- Sputnik International
World
Get the latest news from around the world, live coverage, off-beat stories, features and analysis.

Dumping Fears Loom as Number of Guest Workers from S Europe Surges in Denmark

© REUTERS / Andrew Kelly A worker stands beside a Danish flag on a construction site of new housing being built next to Mjolnerparken, a housing estate that features on the Danish government's "Ghetto List", in Copenhagen, Denmark, May 8, 2018
A worker stands beside a Danish flag on a construction site of new housing being built next to Mjolnerparken, a housing estate that features on the Danish government's Ghetto List, in Copenhagen, Denmark, May 8, 2018 - Sputnik International
Subscribe
While people from southern Europe have traditionally frequented other countries, such as Germany and the UK, the financial crisis has prompted them to go north. An increasing number of southerners have chosen to stay in Denmark, polarizing Danish parties and labor experts, as their unemployment rate is higher than that of ethnic Danes.

New figures released by STAR, the Danish agency for recruitment and the labor market, indicate that the number of guest workers from Southern Europe has doubled over the last five years, Ugebrevet A4 reported.

The number of laborers from Italy, Spain, Greece, Portugal and France has risen from 12,854 to 24,784. The rise in Italian and Spanish guest workers has been the most substantial, doubling within several years. Should the trend continue, the number of Italian workers will soon equal the number of those from Bulgaria, which has traditionally supplied Denmark with labor. Figures also revealed that an increasing number of southern Europeans have decided to settle permanently in Denmark.

Jonas Felbo-Kolding, a labor market researcher at the University of Copenhagen, has attributed the increase to the financial crisis spurring southerners to look for work northwards.
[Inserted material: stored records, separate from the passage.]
HOT1A3_RAST_annotation_gapfill_model_SEED_model (wosnat/HOT1A3-model): Ubiquinone and other terpenoid-quinone biosynthesis
Organism: an organism or community that the file does not name
14 reactions and 17 genes.
The model file names no subsystems; reactions are grouped by the subsystem or pathway that their identifiers have in BiGG, VMH, KEGG or MetaCyc.

1. rxn03397_c0, EC 2.1.1.201
   S-Adenosyl-L-methionine + 2-Octaprenyl-6-methoxy-1,4-benzoquinone -> S-Adenosyl-homocysteine + H+ + 2-Octaprenyl-3-methyl-6-methoxy-1,4-benzoquinone  (cytosol_0)
   Genes: ACZ81_RS17515

2. 2 Octaprenyl 3 methyl 6 methoxy 1 4 benzoquinone NADPH2 oxygen oxidoreductase, EC 1.14.13.-
   NADPH + O2 + 2-Octaprenyl-3-methyl-6-methoxy-1,4-benzoquinone + H+ -> H2O + 2-Octaprenyl-3-methyl-5-hydroxy-6-methoxy-1,4-benzoquinone + NADP  (cytosol_0)
   Genes: unknown gene

3. 3-demethylubiquinone-9 3-o-methyltransferase, EC 2.1.1.64
   2-Octaprenyl-3-methyl-5-hydroxy-6-methoxy-1,4-benzoquinone + S-Adenosyl-L-methionine -> S-Adenosyl-homocysteine + H+ + Ubiquinone-8  (cytosol_0)
   Genes: unknown gene

4. L-Tyrosine:2-oxoglutarate aminotransferase, EC 2.6.1.1, 2.6.1.5, 2.6.1.57
   2-Oxoglutarate + L-Tyrosine <-> L-Glutamate + p-hydroxyphenylpyruvate  (cytosol_0)
   Genes: ACZ81_RS11065 or ACZ81_RS12715 or ACZ81_RS10510 or ACZ81_RS11380

5. 4 Hydroxyphenylpyruvate oxygen oxidoreductase hydroxylating decarboxylating, EC 1.13.11.27
   O2 + p-hydroxyphenylpyruvate -> CO2 + Homogentisate  (cytosol_0)
   Genes: ACZ81_RS07490

6. chorismate pyruvate-lyase (4-hydroxybenzoate-forming), EC 4.1.3.40
   Chorismate -> Pyruvate + 4-Hydroxybenzoate  (cytosol_0)
   Genes: ACZ81_RS00335

7. solanesyl-diphosphate:4-hydroxybenzoate nonaprenyltransferase, EC 2.5.1.39
   4-Hydroxybenzoate + Solanesyl diphosphate -> PPi + H+ + Nonaprenyl-4-hydroxybenzoate  (cytosol_0)
   Genes: ACZ81_RS00340

8. all trans octaprenyl diphosphate 4 hydroxybenzoate 3 octaprenyltransferase, EC 2.5.1.-, 2.5.1.39
   4-Hydroxybenzoate + Farnesylfarnesylgeraniol -> PPi + H+ + 3-Octaprenyl-4-hydroxybenzoate  (cytosol_0)
   Genes: ACZ81_RS00340

9. 3 octaprenyl 4 hydroxybenzoate carboxy lyase, EC 4.1.1.-
   H+ + 3-Octaprenyl-4-hydroxybenzoate -> CO2 + 2-Octaprenylphenol  (cytosol_0)
   Genes: ACZ81_RS17430

10. 1R 6R 6 hydroxy 2 succinylcyclohexa 2 4 diene 1 carboxylate hydrolyase 2 succinylbenzoate forming, EC 4.2.1.113
   SHCHC -> H2O + Succinylbenzoate  (cytosol_0)
   Genes: ACZ81_RS15300

11. O-Succinylbenzoate:CoA ligase (AMP-forming), EC 6.2.1.26
   ATP + CoA + Succinylbenzoate -> PPi + AMP + H+ + Succinylbenzoyl-CoA  (cytosol_0)
   Genes: ACZ81_RS03410 or ACZ81_RS12340 or ACZ81_RS03600 or ACZ81_RS11530 or ACZ81_RS16200 or ACZ81_RS12595

12. 4 2 carboxyphenyl 4 oxobutanoyl CoA dehydratase cyclizing, EC 4.1.3.36
   H+ + Succinylbenzoyl-CoA -> H2O + 1,4-Dihydroxy-2-naphthoyl-CoA  (cytosol_0)
   Genes: ACZ81_RS08250

13. S adenosyl L methionine 3 all trans octaprenylbenzene 1 2 diol 2 O methyltransferase, EC 2.1.1.222
   2-Octaprenyl-6-hydroxyphenol + S-Adenosyl-L-methionine -> H+ + 2-Octaprenyl-6-methoxyphenol + S-Adenosyl-homocysteine  (cytosol_0)
   Genes: unknown gene

14. Chorismate hydroxymutase, EC 5.4.4.2, 5.4.99.6
   Chorismate -> Isochorismate  (cytosol_0)
   Genes: unknown gene

Genes: ACZ81_RS00340, ACZ81_RS17515, ACZ81_RS11065, ACZ81_RS12715, ACZ81_RS10510, ACZ81_RS11380, ACZ81_RS00335, ACZ81_RS07490, ACZ81_RS17430, ACZ81_RS08250, ACZ81_RS03410, ACZ81_RS12340, ACZ81_RS03600, ACZ81_RS11530, ACZ81_RS16200, ACZ81_RS12595, ACZ81_RS15300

According to him, his marks the change of pattern, as most south Europeans historically have chosen Germany and the UK.

READ MORE: Finland Mulls Milder Labor Laws to Lure More Guest Workers

The top five sectors employing southern Europeans in Denmark are the hotel and restaurant business, teaching, construction industry, manufacturing, cleaning and service industries.

Incidentally, Felbo-Kolding and his colleagues also found southern European workers to have a higher unemployment rate compared with their eastern European or Danish counterparts. Feldbo-Kolding ventured that this could be a token of their pickiness.

"It could be that they are simply not willing to take the same jobs as eastern Europeans. It could also be imagined that more of them are unemployed for a while, waiting for the right job to turn up," Feldbo-Kolding explained.

The right-wing Danish People's Party (DF) alleged that the southerners might be taking jobs from Danes in sectors with high unemployment.

"I've absolutely no objection to a nurse coming from Italy to look for work, as this is something we sorely need, but I do have a problem with foreign labor pushing Danes out of the labor market," DF EU spokesperson Kenneth Kristensen Bernth said.

READ MORE: Denmark to Drill Hundreds of Toddlers in Danish Values Amid Ghetto Clampdown

By contrast, Social Democrats EU spokesperson Peter Hummelgaard stressed that his party was welcoming of the influx, provided that it happens within the legal framework.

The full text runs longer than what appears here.